[TASK PROMPT] What lines in the records below include the word "glycosyl"? Return each one.

[DATA]
Pathway: Lipopolysaccharide biosynthesis - Escherichia coli O6:K2:H1 CFT073 (UPEC)
KEGG pathway ecc00540
Organism: Escherichia coli O6:K2:H1 CFT073 (UPEC) (Prokaryotes > Bacteria > Enterobacteria > Escherichia)
Class: Metabolism > Glycan biosynthesis and metabolism

Lipopolysaccharide (LPS) is the major component of the outer membrane of Gram-negative bacteria consisting of three domains: a hydrophobic anchor called lipid A, a non-repeating core oligosaccharide (OS) and a repetitive glycan polymer called O-antigen or O-polysaccharide (O-PS). The enzymes for the biosynthesis of lipid A are well conserved among Gram-negative bacterial species. The core OS connecting lipid A with O-antigen is divided into inner and outer parts. Five core types, K-12 and R1-R4, are identified in Escherichia coli, with the common inner part composed of Kdo (ketodeoxyoctulosonic acid) and Hep (heptose) residues and the outer part made of various sugar residues. O-antigen is the most variable part used for serotyping of pathogenic Escherichia coli, where about 170 types are known. All three domains are involved in toxicity, pathogenicity, antimicrobial resistance and other activities.

[KDO2-lipid A biosynthesis, Raetz pathway, LpxL-LpxM type (module M00060, partly present)]
1) UDP-N-acetyl-alpha-D-glucosamine => UDP-3-O-(3-hydroxytetradecanoyl)-N-acetylglucosamine. (3R)-3-Hydroxytetradecanoyl-[acyl-carrier protein] + UDP-N-acetyl-alpha-D-glucosamine <=> Acyl-carrier protein + UDP-3-O-(3-hydroxytetradecanoyl)-N-acetylglucosamine (R04567, EC 2.3.1.129). Catalysed by UDP-N-acetylglucosamine acyltransferase: lpxA (c0218).
2) UDP-3-O-(3-hydroxytetradecanoyl)-N-acetylglucosamine => UDP-3-O-(3-hydroxytetradecanoyl)-D-glucosamine. UDP-3-O-(3-hydroxytetradecanoyl)-N-acetylglucosamine + H2O <=> UDP-3-O-(3-hydroxytetradecanoyl)-D-glucosamine + Acetate (R04587, EC 3.5.1.108). Catalysed by UDP-3-O-[3-hydroxymyristoyl] N-acetylglucosamine deacetylase: lpxC (c0114).
3) UDP-3-O-(3-hydroxytetradecanoyl)-D-glucosamine => UDP-2,3-bis(3-hydroxytetradecanoyl)glucosamine. UDP-3-O-(3-hydroxytetradecanoyl)-D-glucosamine + (3R)-3-Hydroxytetradecanoyl-[acyl-carrier protein] <=> UDP-2,3-bis(3-hydroxytetradecanoyl)glucosamine + Acyl-carrier protein (R04550, EC 2.3.1.191). Catalysed by UDP-3-O-[3-hydroxymyristoyl] glucosamine N-acyltransferase: lpxD (c0216).
4) UDP-2,3-bis(3-hydroxytetradecanoyl)glucosamine => Lipid X. UDP-2,3-bis(3-hydroxytetradecanoyl)glucosamine + H2O <=> UMP + Lipid X (R04549, EC 3.6.1.54). Catalysed by UDP-2,3-diacylglucosamine hydrolase: ybbF (c0639).
5) UDP-2,3-bis(3-hydroxytetradecanoyl)glucosamine + Lipid X => Lipid A disaccharide. UDP-2,3-bis(3-hydroxytetradecanoyl)glucosamine + Lipid X <=> UDP + Lipid A disaccharide (R04606, EC 2.4.1.182). Catalysed by lipid-A-disaccharide synthase: lpxB (c0219).
6) Lipid A disaccharide => 2,3,2'3'-Tetrakis(3-hydroxytetradecanoyl)-D-glucosaminyl-1,6-beta-D-glucosamine 1,4'-bisphosphate. Reaction R04657. No gene of this genome is placed on this step.
7) 2,3,2'3'-Tetrakis(3-hydroxytetradecanoyl)-D-glucosaminyl-1,6-beta-D-glucosamine 1,4'-bisphosphate => 3-Deoxy-D-manno-octulosonyl-lipid IV(A). 2,3,2'3'-Tetrakis(3-hydroxytetradecanoyl)-D-glucosaminyl-1,6-beta-D-glucosamine 1,4'-bisphosphate + CMP-3-deoxy-D-manno-octulosonate <=> 3-Deoxy-D-manno-octulosonyl-lipid IV(A) + CMP (R04658, EC 2.4.99.12). Catalysed by 3-deoxy-D-manno-octulosonic-acid transferase: kdtA (c4457).
8) 3-Deoxy-D-manno-octulosonyl-lipid IV(A) => KDO2-lipid IVA. 3-Deoxy-D-manno-octulosonyl-lipid IV(A) + CMP-3-deoxy-D-manno-octulosonate <=> KDO2-lipid IVA + CMP (R05074, EC 2.4.99.13). Catalysed by 3-deoxy-D-manno-octulosonic-acid transferase: kdtA.
9) KDO2-lipid IVA => Lauroyl-KDO2-lipid IV(A). Dodecanoyl-[acyl-carrier protein] + KDO2-lipid IVA <=> Lauroyl-KDO2-lipid IV(A) + Acyl-carrier protein (R05146, EC 2.3.1.241). Catalysed by Kdo2-lipid IVA lauroyltransferase/acyltransferase: htrB (c1320).
10) Lauroyl-KDO2-lipid IV(A) => KDO2-lipid A. Tetradecanoyl-[acp] + Lauroyl-KDO2-lipid IV(A) <=> KDO2-lipid A + Acyl-carrier protein (R05075, EC 2.3.1.243). Catalysed by lauroyl-Kdo2-lipid IVA myristoyltransferase: msbB (c2269).

[Further reactions]
- 1-Dephospho-KDO2-lipid A => 1-PEtN-KDO2-lipid A. Phosphatidylethanolamine + 1-Dephospho-KDO2-lipid A <=> Diacylglycerol + 1-PEtN-KDO2-lipid A (R12202, EC 2.7.8.43). Catalysed by lipid A ethanolaminephosphotransferase: yjdB (c5119).
- Undecaprenyl phosphate alpha-L-Ara4N + 2,3,2'3'-Tetrakis(3-hydroxytetradecanoyl)-D-glucosaminyl-1,6-beta-D-glucosamine 1,4'-bisphosphate => Lipid IIA. Undecaprenyl phosphate alpha-L-Ara4N + 2,3,2'3'-Tetrakis(3-hydroxytetradecanoyl)-D-glucosaminyl-1,6-beta-D-glucosamine 1,4'-bisphosphate <=> Lipid IIA + di-trans,poly-cis-Undecaprenyl phosphate (R09773, EC 2.4.2.43). Catalysed by 4-amino-4-deoxy-L-arabinose transferase: yfbI (c2799).
- Lipid IIA => Lipid IIB. Palmitoylphosphatidylcholine + Lipid IIA <=> 2-Acyl-sn-glycero-3-phosphocholine + Lipid IIB (R12206, EC 2.3.1.251). Catalysed by lipid IVA palmitoyltransferase: crcA (c0713).
- 2,3,2'3'-Tetrakis(3-hydroxytetradecanoyl)-D-glucosaminyl-1,6-beta-D-glucosamine 1,4'-bisphosphate => Lipid IVB. Palmitoylphosphatidylcholine + 2,3,2'3'-Tetrakis(3-hydroxytetradecanoyl)-D-glucosaminyl-1,6-beta-D-glucosamine 1,4'-bisphosphate <=> 2-Acyl-sn-glycero-3-phosphocholine + Lipid IVB (R12187, EC 2.3.1.251). Catalysed by lipid IVA palmitoyltransferase: crcA.
- Undecaprenyl phosphate alpha-L-Ara4N + Lipid IVB => Lipid IIB. Undecaprenyl phosphate alpha-L-Ara4N + Lipid IVB <=> Lipid IIB + di-trans,poly-cis-Undecaprenyl phosphate (R12207, EC 2.4.2.43). Catalysed by 4-amino-4-deoxy-L-arabinose transferase: yfbI.
- Deacyl-lipid IVA => Deacyl-lipid IVB. Palmitoylphosphatidylcholine + Deacyl-lipid IVA <=> 2-Acyl-sn-glycero-3-phosphocholine + Deacyl-lipid IVB (R12200, EC 2.3.1.251). Catalysed by lipid IVA palmitoyltransferase: crcA.
- KDO2-lipid IVA => (9Z)-Hexadec-9-enoyl-KDO2-lipid IV(A). Hexadecenoyl-[acyl-carrier protein] + KDO2-lipid IVA <=> (9Z)-Hexadec-9-enoyl-KDO2-lipid IV(A) + Acyl-carrier protein (R10906, EC 2.3.1.242). Catalysed by KDO2-lipid IV(A) palmitoleoyltransferase: ddg (c2915).
- (9Z)-Hexadec-9-enoyl-KDO2-lipid IV(A) => Palmitoleoyl-myristoyl-KDO2-lipid A. Tetradecanoyl-[acp] + (9Z)-Hexadec-9-enoyl-KDO2-lipid IV(A) <=> Palmitoleoyl-myristoyl-KDO2-lipid A + Acyl-carrier protein (R12197, EC 2.3.1.243). Catalysed by lauroyl-Kdo2-lipid IVA myristoyltransferase: msbB.
- Undecaprenyl phosphate alpha-L-Ara4N + KDO2-lipid A => alpha-Kdo-(2->4)-alpha-Kdo-(2->6)-[4-P-L-Ara4N]-lipid A. KDO2-lipid A + Undecaprenyl phosphate alpha-L-Ara4N <=> alpha-Kdo-(2->4)-alpha-Kdo-(2->6)-[4-P-L-Ara4N]-lipid A + di-trans,poly-cis-Undecaprenyl phosphate (R09781, EC 2.4.2.43). Catalysed by 4-amino-4-deoxy-L-arabinose transferase: yfbI.
- KDO2-lipid A => KDO2-lipid A 1-diphosphate. di-trans,poly-cis-Undecaprenyl diphosphate + KDO2-lipid A <=> di-trans,poly-cis-Undecaprenyl phosphate + KDO2-lipid A 1-diphosphate (R11186, EC 2.7.4.29). Catalysed by Kdo2-lipid A phosphotransferase: yeiU (c2711).
- KDO2-lipid A => PEtN-KDO2-lipid A. Phosphatidylethanolamine + KDO2-lipid A <=> 1,2-Diacyl-sn-glycerol + PEtN-KDO2-lipid A (R11204, EC 2.7.8.42). Catalysed by KDO II ethanolaminephosphotransferase: yhjW (c4364).
- KDO2-lipid A => KDO2-lipid A 1-(2-aminoethyl diphosphate). Phosphatidylethanolamine + KDO2-lipid A <=> Diacylglycerol + KDO2-lipid A 1-(2-aminoethyl diphosphate) (R11555, EC 2.7.8.43). Catalysed by lipid A ethanolaminephosphotransferase: yjdB.
- KDO2-lipid A 1-(2-aminoethyl diphosphate) => KDO2-lipid A 1,4'-bis(2-aminoethyl diphosphate). Phosphatidylethanolamine + KDO2-lipid A 1-(2-aminoethyl diphosphate) <=> Diacylglycerol + KDO2-lipid A 1,4'-bis(2-aminoethyl diphosphate) (R11557, EC 2.7.8.43). Catalysed by lipid A ethanolaminephosphotransferase: yjdB.
- KDO2-lipid A => C16-KDO2-lipid A. Palmitoylphosphatidylcholine + KDO2-lipid A <=> 2-Acyl-sn-glycero-3-phosphocholine + C16-KDO2-lipid A (R12211, EC 2.3.1.251). Catalysed by lipid IVA palmitoyltransferase: crcA.
- Octadecanoyl-[acyl-carrier protein] + H. pylori KDO2-lipid IVA <=> Stearoyl-KDO2-lipid IVA + Acyl-carrier protein (R12193, EC 2.3.1.-). Catalysed by Kdo2-lipid IVA lauroyltransferase/acyltransferase: htrB.
- 3-Deoxy-D-manno-octulosonyl-lipid IV(A) + CMP-3-deoxy-D-manno-octulosonate <=> Di[3-deoxy-D-manno-octulosonyl]-lipid IV(A) + CMP (R06285, EC 2.4.99.13). Catalysed by 3-deoxy-D-manno-octulosonic-acid transferase: kdtA.

[Other genes on the map]
- rfaC (c4447): Lipopolysaccharide heptosyltransferase-1 [K02841; EC 2.4.99.23]
- rfaF (c4446): ADP-heptose--LPS heptosyltransferase II [K02843; EC 2.4.99.24]
- rfaP (c4454): Lipopolysaccharide core biosynthesis protein rfaP [K02848; EC 2.7.1.235]
- yijP (c4914): Protein yijP [K19353; EC 2.7.8.-]
- rfaQ (c4456): Lipopolysaccharide core biosynthesis glycosyl transferase rfaQ [K02849; EC 2.4.99.25]
- yibD (c4441): Putative glycosyl transferase yibD [K19354; EC 2.4.1.-]
- rfaY (c4451): Lipopolysaccharide core biosynthesis protein rfaY [K02850; EC 2.7.1.-]
- rfaG (c4455): Lipopolysaccharide core biosynthesis protein rfaG [K02844; EC 2.4.1.-]
- rfaI (c4453): Lipopolysaccharide 1,3-galactosyltransferase [K03275; EC 2.4.1.-]
- waaV (c4449): Putative beta1,3-glucosyltransferase [K12983; EC 2.4.1.-]
- rfaJ (c4452): Lipopolysaccharide 1,2-glucosyltransferase [K03276; EC 2.4.1.-]
- waaW (c4450): UDP-galactose:(galactosyl) LPS alpha1,2-galactosyltransferase [K12985; EC 2.4.1.-]
- waaL (c4448): Lipid A-core, surface polymer ligase [K02847; EC 2.4.99.26]

[Compounds on the map]
UDP-N-acetyl-alpha-D-glucosamine; Acyl-carrier protein; 3-Deoxy-D-manno-octulosonate; Octadecanoyl-[acyl-carrier protein]; CMP-3-deoxy-D-manno-octulosonate; UDP-2,3-bis(3-hydroxytetradecanoyl)glucosamine; UDP-3-O-(3-hydroxytetradecanoyl)-N-acetylglucosamine; Lipid X; 2,3,2'3'-Tetrakis(3-hydroxytetradecanoyl)-D-glucosaminyl-1,6-beta-D-glucosamine 1,4'-bisphosphate; Lipid A disaccharide; Dodecanoyl-[acyl-carrier protein]; Tetradecanoyl-[acp]; UDP-3-O-(3-hydroxytetradecanoyl)-D-glucosamine; 3-Deoxy-D-manno-octulosonyl-lipid IV(A); KDO2-lipid IVA; KDO2-lipid A; Lauroyl-KDO2-lipid IV(A); ADP-L-glycero-beta-D-manno-heptose; Undecaprenyl phosphate alpha-L-Ara4N; 4-O-Phospho-alpha-Kdo-(2->6)-lipid IVA; Lipid IIA; alpha-Kdo-(2->4)-alpha-Kdo-(2->6)-[4-P-L-Ara4N]-lipid A; (9Z)-Hexadec-9-enoyl-KDO2-lipid IV(A); KDO2-lipid A 1-diphosphate; PEtN-KDO2-lipid A; KDO2-lipid A 1-(2-aminoethyl diphosphate); KDO2-lipid A 1,4'-bis(2-aminoethyl diphosphate); Lipid IVB; Deacyl-lipid IVB; Deacyl-lipid IVA; H. pylori KDO2-lipid A; Palmitoleoyl-myristoyl-KDO2-lipid A; 3'-O-Deacylated KDO2-lipid A; C16-KDO2-lipid A; 1-Dephospho-KDO2-lipid A; 1-PEtN-KDO2-lipid A; 1-PEtN-KDO-lipid A; 4'-Dephosphorylated 1-PEtN-KDO-lipid A; H. pylori KDO-lipid A; Stearoyl-KDO2-lipid IVA; Lipid IIB; (S)-2-Hydroxymyristate-modified lipid A; H. pylori KDO2-lipid IVA

[Related pathways]
- Amino sugar and nucleotide sugar metabolism; Biosynthesis of various nucleotide sugars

[ANSWER TO THE EXERCISE]
- rfaQ (c4456): Lipopolysaccharide core biosynthesis glycosyl transferase rfaQ [K02849; EC 2.4.99.25]
- yibD (c4441): Putative glycosyl transferase yibD [K19354; EC 2.4.1.-]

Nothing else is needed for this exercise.